__WHAT NEEDS TO BE DONE__:
Type again, exactly, the lines below from the start through the line that includes "Caption: for rigor".
=== PROVIDED RECORDS ===
Column: mmc9.xlsx-S_Fig_6_All_Venns-Molecule_Name
Caption: for rigor and ease of reproducibility (Tables S2, S3, S4, S5, S6, S7, S8, **S9**)  Table S9. Molecules shared between pathways, related to Figure 3
Genes (706): ACLY ACP1 ACP4 ACTR2 ACTR3 ADCY1 ADCY10 ADCY2 ADCY3 ADCY4 ADCY5 ADCY6 ADCY7 ADCY8 ADCY9 ADD1 ADD2 ADD3 AFDN AKAP1 AKAP10 AKAP11 AKAP12 AKAP13 AKAP14 AKAP17A AKAP3 AKAP4 AKAP5 AKAP6 AKAP7 AKAP8 AKAP9 AKT1 AKT2 AKT3 ANAPC1 ANAPC10 ANAPC11 ANAPC13 ANAPC2 ANAPC4 ANAPC5 ANAPC7 AP1B1 AP1G2 AP2A1 AP2A2 AP2B1 AP2M1 AP2S1 APEX1 APOE ARHGEF7 ARPC1A ARPC1B ARPC2 ARPC3 ARPC4 ARPC5 ARPC5L ASIC1 ASIC2 ASIC3 ATF1 ATF2 ATF4 BAD BDNF BET1L BRAF CACNA1B CACNA1C CACNA2D1 CACNA2D2 CACNB1 CACNB2 CACNB3 CACNB4 CADM1 CALML5 CAMK2A CAMK2B CAMK2D CAMK2G CAMK4 CBL CDC14B CDC16 CDC23 CDC25A CDC25B CDC25C CDC26 CDC27 CDC42 CDH1 CDH10 CDH11 CDH12 CDH13 CDH15 CDH16 CDH17 CDH18 CDH19 CDH2 CDH20 CDH22 CDH23 CDH24 CDH26 CDH3 CDH4 CDH5 CDH6 CDH7 CDH8 CDH9 CDK5 CDKN3 CFL1 CHN1 CHP1 CHUK CLASP2 CNGA1 CNGA2 CNGA3 CNGA4 CNGB1 CNGB3 CNTNAP1 CNTNAP2 COMP CPLX1 CPLX2 CPLX3 CPLX4 CREB1 CREB3 CREB3L1 CREB3L2 CREB3L3 CREB3L4 CREB5 CREBBP CREM CRK CRKL CTNNB1 CTNND1 DAB1 DCC DHH DLG4 DNAJC5 DUSP1 DUSP10 DUSP11 DUSP12 DUSP15 DUSP16 DUSP18 DUSP2 DUSP21 DUSP22 DUSP26 DUSP3 DUSP4 DUSP5 DUSP6 DUSP7 DUSP8 DUSP9 EBI3 EFNA1 EFNA2 EFNA3 EFNA4 EFNA5 EFNB1 EFNB2 EFNB3 EIF2B1 EIF2B2 EIF2B3 EIF2B4 EIF2B5 EIF4E EIF4EBP1 EIF4EBP2 EIF4EBP3 ELK1 ENPP6 EP300 EPHA1 EPHA10 EPHA2 EPHA3 EPHA4 EPHA5 EPHA6 EPHA7 EPHA8 EPHB1 EPHB2 EPHB3 EPHB4 EPHB6 EPM2A ERAS EYA1 EYA2 EYA3 FARP1 FGR FICD FLNA FLNB FLNC FOXO1 FOXO3 FOXO4 FYN GAB1 GDE1 GDPD1 GDPD3 GLI3 GNA11 GNA13 GNA14 GNA15 GNAI1 GNAI2 GNAI3 GNAQ GNAS GNB1 GNB1L GNB2 GNB3 GNB4 GNB5 GNG10 GNG11 GNG12 GNG13 GNG2 GNG3 GNG4 GNG5 GNG7 GOSR1 GOSR2 GPAA1 GRB10 GRB2 GRIA1 GRIA2 GRIA3 GRIA4 GRIN1 GRIN2A GRIN2B GRIN2C GRIN2D GRIN3A GRIN3B GRINA GRK1 GRK7 GRM1 GRM2 GRM3 GRM4 GRM5 GRM6 GRM7 GRM8 GSK3A GSK3B GUCY1A1 GUCY1B1 GYS1 GYS2 H1-0 H1-1 H1-10 H1-2 H1-3 H1-4 H1-5 H1-6 H2BW2 H3-4 H3C14 H3C3 HCK HHAT HNF1A HRAS HSPA8 HSPG2 IARS1 IHH INPP5B INPP5D INPP5F INPP5J INPP5K INPPL1 INS INSR IRS4 ITPR1 ITPR2 ITPR3 ITSN1 ITSN2 JAK1 JAK2 KALRN KDELR1 KDELR2 KDELR3 KRAS LCK LEF1 LIMK1 LIPE LRP1 LRP8 LRRTM2 LYN MAP1B MAP2K1 MAP2K2 MAP3K1 MAPK1 MAPK14 MAPK3 MAPK8 MAPT MARCKS MPPE1 MPPED2 MRAS MTMR3 MTOR MYH10 MYH2 MYH4 MYL1 MYL10 MYL11 MYL12A MYL12B MYL2 MYL3 MYL4 MYL5 MYL6 MYL6B MYL7 MYL9 MYLK MYLK2 MYLK3 NAP1L1 NAP1L4 NAPA NAPB NAPEPLD NAPG NECTIN1 NECTIN3 NFAT5 NFATC1 NFATC2 NFATC3 NFATC4 NFKB1 NFKB2 NFKBIA NFKBIB NFKBID NFKBIE NGFR NLGN1 NLGN2 NLGN3 NLGN4X NLGN4Y NOS3 NOTUM NRAS NRXN1 NRXN2 NRXN3 NSF NTN1 NTRK2 OCRL OPN1SW PAFAH1B1 PAK1 PALM2AKAP2 PDE10A PDE11A PDE12 PDE1A PDE1B PDE1C PDE2A PDE3A PDE3B PDE4A PDE4B PDE4C PDE4D PDE5A PDE6A PDE6B PDE6C PDE6D PDE6G PDE6H PDE7A PDE7B PDE8A PDE8B PDE9A PDIA3 PDPK1 PGP PHKA2 PHKB PHKG1 PHKG2 PIK3C2A PIK3C2B PIK3C2G PIK3C3 PIK3CA PIK3CB PIK3CD PIK3CG PIK3R1 PIK3R2 PIK3R3 PIK3R4 PIK3R5 PIK3R6 PLCB1 PLCB2 PLCB3 PLCB4 PLCD1 PLCD3 PLCD4 PLCE1 PLCG1 PLCG2 PLCH1 PLCH2 PLCL1 PLCL2 PLCZ1 PLD6 PLN PNPLA8 PPP1CA PPP1CB PPP1CC PPP1R10 PPP1R11 PPP1R12A PPP1R14A PPP1R14B PPP1R14C PPP1R14D PPP1R1A PPP1R1B PPP1R3A PPP1R3C PPP1R3D PPP1R7 PPP3CA PPP3CB PPP3CC PPP3R1 PPP3R2 PRKACA PRKACB PRKACG PRKAG1 PRKAG2 PRKAR1A PRKAR1B PRKAR2A PRKAR2B PRKCA PRKCB PRKCD PRKCE PRKCG PRKCH PRKCI PRKCQ PRKCZ PRKD1 PRKD3 PTCH1 PTCH2 PTEN PTGS2 PTK2 PTK2B PTP4A1 PTPDC1 PTPN1 PTPN11 PTPN12 PTPN13 PTPN14 PTPN18 PTPN2 PTPN21 PTPN22 PTPN23 PTPN3 PTPN4 PTPN5 PTPN6 PTPN7 PTPN9 PTPRA PTPRB PTPRC PTPRD PTPRE PTPRF PTPRG PTPRH PTPRJ PTPRK PTPRM PTPRN PTPRO PTPRQ PTPRR PTPRS PTPRT PTPRU PTPRZ1 PXN PYGB PYGL PYGM RAB3A RAB5A RAB5B RAB5C RAC1 RAF1 RALA RALB RAP1A RAP1B RAP2A RAP2B RAPGEF1 RAPGEF3 RASD1 RASD2 RASGRF1 RASGRP1 RASGRP2 REL RELA RELB RELN RHO RHOA RHOQ ROCK1 ROCK2 RPS6KA1 RPS6KB1 RPS6KB2 RPTOR RRAS RRAS2 RYR1 RYR2 RYR3 SCNN1A SCNN1B SCNN1G SFN SGK1 SGTA SHC1 SHC2 SHC3 SHE SHF SHH SIRPA SLC2A4 SMAD3 SMAD4 SMO SMPDL3A SMPDL3B SNAP25 SNCA SNCB SNCG SOCS3 SOS1 SOS2 SRC STX16 STX1A STX1B STX4 STXBP1 STXBP2 STXBP3 STXBP4 STXBP5 STXBP6 SYN1 SYN2 SYN3 SYNGAP1 SYNJ1 SYNJ2 SYT1 SYT10 SYT11 SYT12 SYT13 SYT14 SYT15 SYT16 SYT17 SYT2 SYT3 SYT4 SYT5 SYT6 SYT7 SYT8 SYT9 TCF3 TCF4 TCF7 TCF7L1 TCF7L2 TDP2 TGFB1 TGFB2 TGFB3 TGFBR1 TGFBR2 TH THBS1 THBS2 THBS3 THBS4 TIAM1 TIMM50 TLN1 TNNI1 TNNI2 TNNI3 TNS2 TRIP10 TSC1 TSC2 TTN TULP2 UBASH3B UNC13A VAMP2 VAMP3 VASP VLDLR VTI1A VTI1B WAS WASF1 WASL WDTC1 YES1 YKT6 YWHAB YWHAE YWHAG YWHAH YWHAQ YWHAZ

Column: mmc23.xlsx-S_Fig_15B_OxPhos_DPPS_Heatmap-Human_GeneNames
Caption: S9, S10, S11, S12, S13, S14, S15, S16, S17, S18, S19, S20, S21, S22, **S23**  Table S23. Mitochondrial and senescence heatmaps, related to Figure 6
Genes (5): ACADVL BCKDHA IMMT PDHA1 SLC25A4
===
__OUTPUT FOR THIS TASK__:
Column: mmc9.xlsx-S_Fig_6_All_Venns-Molecule_Name
Caption: for rigor and ease of reproducibility (Tables S2, S3, S4, S5, S6, S7, S8, **S9**)  Table S9. Molecules shared between pathways, related to Figure 3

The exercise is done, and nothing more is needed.